=== Listed entries ===
# DIXDC1

Organism: Homo sapiens
Source: CM4AI KOLF21J CRISPRi Gene Perturbation Atlas, Harmonizome

Up-regulated genes (213):
SLC5A2, C1QL3, SMIM17, GREP1, ERAS, TCP11X2, GPR150, DORIP1, PAMR1, GJB3, RBM3, KLHL35, SLC5A7, MKNK2, LILRB3, CPSF4L, IL21R, ERVW-1, GPR50, TSPAN33, P2RY6, GPX5, CTAGE9, TTLL1, PCDH8,
LRRC15, GDF9, RBM20, SLC10A6, HBA2, COL8A2, C11orf16, FNDC8, GOLGA8K, CIMIP2B, ABRA, CD160, CFAP36, TENT5D, SYNCRIP, ZMYND12, EBF3, HMX1, DLX2, SOWAHA, TRPM8, PLA2G12B, UGGT1, BTC, ERICH6B,
PRM1, LRRC36, RIIAD1, TCAF1, VXN, TAS2R19, GABRR2, ARMC12, PKD2L1, NPAS4, UGT2B7, CHRDL2, S1PR1, G0S2, SFN, OC90, ACER3, SLC28A2, TDRD10, OR2B6, ZNF99, DLX6, LGALS9, LOXL4, CLXN,
TEX13A, GTF2H1, DPPA3, ZFAND3, OR3A3, PLGLB1, TRMT6, HCST, WNT8B, OR4D10, SIX2, DSG3, CELF3, PTGDR, TRPV2, LGALS4, TMPRSS12, ZNF653, C3AR1, ELF4, POU3F2, TADA2A, ATOH1, FIRRM, CARD18,
MYH15, ADAM8, ARHGAP40, ZNF723, TMEM119, METTL21C, TAS1R3, OR52A5, CPED1, LGALS2, LTBP2, NR0B1, SLCO1B3, CCDC137, PHACTR3, ERVV-1, KYAT1, INSL6, DEFB109B, CFAP53, COL19A1, NLRP5, TNNI1, SMLR1, TMT1B,
ITSN2, CDC42EP4, PRSS23, BMP8B, H2BC15, PRR29, HMGN2, GPR26, UCP3, APBB3, UTS2R, RPA4, GOT1L1, MMP12, CACNA1F, THPO, SRBD1, MFF, PITX1, SUN3, CHMP6, PSCA, ACP4, CHIT1, ASCL3,
PGA5, DDC, MS4A15, TYR, EBF4, NUPR1, HAL, LCT, ATP1B3, SHE, COX6A2, TGM2, OSTN, OVCH1, NMNAT3, AHSG, GUCA1C, PEA15, CATSPER1, CYCS, VPREB3, WNT3A, TNFRSF21, PPP1R27, WDR93,
CXCR2, RAB31, DHRSX, TRAF3IP3, SAMD5, ITGB7, BDKRB2, TPPP, SPHK1, MAP3K7CL, ASNS, ZCCHC18, DNASE2B, XKR3, AMIGO1, SAMD15, XK, OPLAH, NDEL1, TMPRSS15, CLN6, PRPF39, GLRX, UBTD2, KLF9,
PLPP4, PARVG, PLCXD3, SPATA9, SLC25A45, GAB1, CYP2A13, MAMDC4, F10, MB, TBX22, CST7, G6PC2
# LJP005 BT20 3H-CYT387-0.04

Organism: Homo sapiens
Source: Enrichr library LINCS L1000 Chem Pert
Set type: genes differentially expressed after treatment with a drug or compound
Resource: https://clue.io/

Up-regulated or higher (8):
ACKR3, AKR1C1, AKR1C2, AKR1C3, APOD, ESR1, MFAP5, SEMA3C

Down-regulated or lower (26):
BGN, CDKN2A, CHI3L1, CSRP2, CYB5A, FST, GNLY, GOLT1B, GZMH, HSPA2, IL7R, INSIG1, LCK, NT5DC2, P4HA1, PAPSS2, PPBP, PTPRC, PTX3, S100A9, SERPINB9, SGK1, TFPI2, TLR4, VCAM1,
ZHX2
# BRD-K93023739_IKK Inhibitor X_NCIH508_6.0_h_6.0_um

Organism: Homo sapiens
Source: Harmonizome dataset LINCS L1000 CMAP Signatures of Differentially Expressed Genes for Small Molecules
Set type: small molecule perturbation
Association: gene-small molecule associations by differential expression of gene following small molecule perturbation
Measurement: gene expression by L1000 assay

Increased expression (55):
1060P11.3, ALDH3B2, ANO1, ARHGDIA, ASPN, BEX1, CALR, CCND2, CLEC11A, COL6A2, COMP, DAPK1, DHRS2, DSG3, ENTPD1, FASN, FBN2, FMOD, FOXO3, FST, IGHM, IGL, IGLJ3, KLK5, KRT6B,
MGP, MMP11, NUDT11, OLFML3, PDZK1IP1, PENK, PI3, PLAU, PRSS2, PRTN3, PXDN, RAB2A, RBP1, RCBTB2, RGS1, RNH1, S100A8, SERPINA5, SERPINB2, SFRP1, SLC75A1, SLPI, SPON2, SPRR1A, SPRR2B,
SPRR3, SRSF5, TEX10, VIM, XIST

Decreased expression (144):
ABHD2, ACTN1, ADGRE5, ADIPOQ, AHR, ALCAM, AMD1, AQP3, ARL6IP5, ARPP19, ATP6V0B, BCL6, BIRC3, C6orf62, CASP3, CAST, CAV1, CAV2, CCL19, CCNB2, CCND3, CD36, CD59, CDK4, CDKN1B,
CEACAM5, CLIC5, CLINT1, COCH, CRIM1, CTSS, CXCL13, CYP1B1, CYP51A1, DARS1, DLD, DNAJB1, DNTTIP2, DST, EAPP, EBNA1BP2, EGR3, EIF5B, ELOVL5, EPB41L2, ERBB3, FABP4, FAM13A, G0S2, G3BP2,
GDF15, GGH, GPRC5A, GPRC5B, GSN, HACD2, HBB, HECA, HEXIM1, HMGCS1, HPGD, IARS2, IDS, IFT25, KCNK1, KIF2C, KRT14, KRT15, KRT17, LEF1, LIMS1, LPAR1, LRP10, LTF, LXN,
LY75, MAD2L1, MARCKS, MET, MOB1A, MPZL1, MRPL19, MSH6, MSMO1, MTHFD2, NAMPT, NEFH, NTRK2, OAT, OLFM1, PAPSS2, PEG10, PIP, PIP4K2C, PIR, PLAAT3, PLAC8, PPARG, PPIG, PRPF4,
PRPS2, PTP4A2, RAB40B, RALA, RAPGEF2, RDH11, RNF6, RRP1B, S100A13, SAR1B, SC5D, SCD, SCNN1A, SEH1L, SELENOP, SFN, SGK1, SLC25A4, SLC25A46, SLC27A2, SLC7A1, SLC7A11, SMS, SPAG1, SYBU,
TBC1D9, TCIM, TFRC, TGFBR2, TIMM9, TIMP4, TM4SF1, TMEM106B, TMEM165, TOP2A, TRIM22, TSPAN8, TXNDC9, UCP2, USP1, VOPP1, WSB2, XBP1, YME1L1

=== Instructions to follow ===
Please write out every record shown above exactly as it reads.

=== Solution below ===
# DIXDC1

Organism: Homo sapiens
Source: CM4AI KOLF21J CRISPRi Gene Perturbation Atlas, Harmonizome

Up-regulated genes (213):
SLC5A2, C1QL3, SMIM17, GREP1, ERAS, TCP11X2, GPR150, DORIP1, PAMR1, GJB3, RBM3, KLHL35, SLC5A7, MKNK2, LILRB3, CPSF4L, IL21R, ERVW-1, GPR50, TSPAN33, P2RY6, GPX5, CTAGE9, TTLL1, PCDH8,
LRRC15, GDF9, RBM20, SLC10A6, HBA2, COL8A2, C11orf16, FNDC8, GOLGA8K, CIMIP2B, ABRA, CD160, CFAP36, TENT5D, SYNCRIP, ZMYND12, EBF3, HMX1, DLX2, SOWAHA, TRPM8, PLA2G12B, UGGT1, BTC, ERICH6B,
PRM1, LRRC36, RIIAD1, TCAF1, VXN, TAS2R19, GABRR2, ARMC12, PKD2L1, NPAS4, UGT2B7, CHRDL2, S1PR1, G0S2, SFN, OC90, ACER3, SLC28A2, TDRD10, OR2B6, ZNF99, DLX6, LGALS9, LOXL4, CLXN,
TEX13A, GTF2H1, DPPA3, ZFAND3, OR3A3, PLGLB1, TRMT6, HCST, WNT8B, OR4D10, SIX2, DSG3, CELF3, PTGDR, TRPV2, LGALS4, TMPRSS12, ZNF653, C3AR1, ELF4, POU3F2, TADA2A, ATOH1, FIRRM, CARD18,
MYH15, ADAM8, ARHGAP40, ZNF723, TMEM119, METTL21C, TAS1R3, OR52A5, CPED1, LGALS2, LTBP2, NR0B1, SLCO1B3, CCDC137, PHACTR3, ERVV-1, KYAT1, INSL6, DEFB109B, CFAP53, COL19A1, NLRP5, TNNI1, SMLR1, TMT1B,
ITSN2, CDC42EP4, PRSS23, BMP8B, H2BC15, PRR29, HMGN2, GPR26, UCP3, APBB3, UTS2R, RPA4, GOT1L1, MMP12, CACNA1F, THPO, SRBD1, MFF, PITX1, SUN3, CHMP6, PSCA, ACP4, CHIT1, ASCL3,
PGA5, DDC, MS4A15, TYR, EBF4, NUPR1, HAL, LCT, ATP1B3, SHE, COX6A2, TGM2, OSTN, OVCH1, NMNAT3, AHSG, GUCA1C, PEA15, CATSPER1, CYCS, VPREB3, WNT3A, TNFRSF21, PPP1R27, WDR93,
CXCR2, RAB31, DHRSX, TRAF3IP3, SAMD5, ITGB7, BDKRB2, TPPP, SPHK1, MAP3K7CL, ASNS, ZCCHC18, DNASE2B, XKR3, AMIGO1, SAMD15, XK, OPLAH, NDEL1, TMPRSS15, CLN6, PRPF39, GLRX, UBTD2, KLF9,
PLPP4, PARVG, PLCXD3, SPATA9, SLC25A45, GAB1, CYP2A13, MAMDC4, F10, MB, TBX22, CST7, G6PC2
# LJP005 BT20 3H-CYT387-0.04

Organism: Homo sapiens
Source: Enrichr library LINCS L1000 Chem Pert
Set type: genes differentially expressed after treatment with a drug or compound
Resource: https://clue.io/

Up-regulated or higher (8):
ACKR3, AKR1C1, AKR1C2, AKR1C3, APOD, ESR1, MFAP5, SEMA3C

Down-regulated or lower (26):
BGN, CDKN2A, CHI3L1, CSRP2, CYB5A, FST, GNLY, GOLT1B, GZMH, HSPA2, IL7R, INSIG1, LCK, NT5DC2, P4HA1, PAPSS2, PPBP, PTPRC, PTX3, S100A9, SERPINB9, SGK1, TFPI2, TLR4, VCAM1,
ZHX2
# BRD-K93023739_IKK Inhibitor X_NCIH508_6.0_h_6.0_um

Organism: Homo sapiens
Source: Harmonizome dataset LINCS L1000 CMAP Signatures of Differentially Expressed Genes for Small Molecules
Set type: small molecule perturbation
Association: gene-small molecule associations by differential expression of gene following small molecule perturbation
Measurement: gene expression by L1000 assay

Increased expression (55):
1060P11.3, ALDH3B2, ANO1, ARHGDIA, ASPN, BEX1, CALR, CCND2, CLEC11A, COL6A2, COMP, DAPK1, DHRS2, DSG3, ENTPD1, FASN, FBN2, FMOD, FOXO3, FST, IGHM, IGL, IGLJ3, KLK5, KRT6B,
MGP, MMP11, NUDT11, OLFML3, PDZK1IP1, PENK, PI3, PLAU, PRSS2, PRTN3, PXDN, RAB2A, RBP1, RCBTB2, RGS1, RNH1, S100A8, SERPINA5, SERPINB2, SFRP1, SLC75A1, SLPI, SPON2, SPRR1A, SPRR2B,
SPRR3, SRSF5, TEX10, VIM, XIST

Decreased expression (144):
ABHD2, ACTN1, ADGRE5, ADIPOQ, AHR, ALCAM, AMD1, AQP3, ARL6IP5, ARPP19, ATP6V0B, BCL6, BIRC3, C6orf62, CASP3, CAST, CAV1, CAV2, CCL19, CCNB2, CCND3, CD36, CD59, CDK4, CDKN1B,
CEACAM5, CLIC5, CLINT1, COCH, CRIM1, CTSS, CXCL13, CYP1B1, CYP51A1, DARS1, DLD, DNAJB1, DNTTIP2, DST, EAPP, EBNA1BP2, EGR3, EIF5B, ELOVL5, EPB41L2, ERBB3, FABP4, FAM13A, G0S2, G3BP2,
GDF15, GGH, GPRC5A, GPRC5B, GSN, HACD2, HBB, HECA, HEXIM1, HMGCS1, HPGD, IARS2, IDS, IFT25, KCNK1, KIF2C, KRT14, KRT15, KRT17, LEF1, LIMS1, LPAR1, LRP10, LTF, LXN,
LY75, MAD2L1, MARCKS, MET, MOB1A, MPZL1, MRPL19, MSH6, MSMO1, MTHFD2, NAMPT, NEFH, NTRK2, OAT, OLFM1, PAPSS2, PEG10, PIP, PIP4K2C, PIR, PLAAT3, PLAC8, PPARG, PPIG, PRPF4,
PRPS2, PTP4A2, RAB40B, RALA, RAPGEF2, RDH11, RNF6, RRP1B, S100A13, SAR1B, SC5D, SCD, SCNN1A, SEH1L, SELENOP, SFN, SGK1, SLC25A4, SLC25A46, SLC27A2, SLC7A1, SLC7A11, SMS, SPAG1, SYBU,
TBC1D9, TCIM, TFRC, TGFBR2, TIMM9, TIMP4, TM4SF1, TMEM106B, TMEM165, TOP2A, TRIM22, TSPAN8, TXNDC9, UCP2, USP1, VOPP1, WSB2, XBP1, YME1L1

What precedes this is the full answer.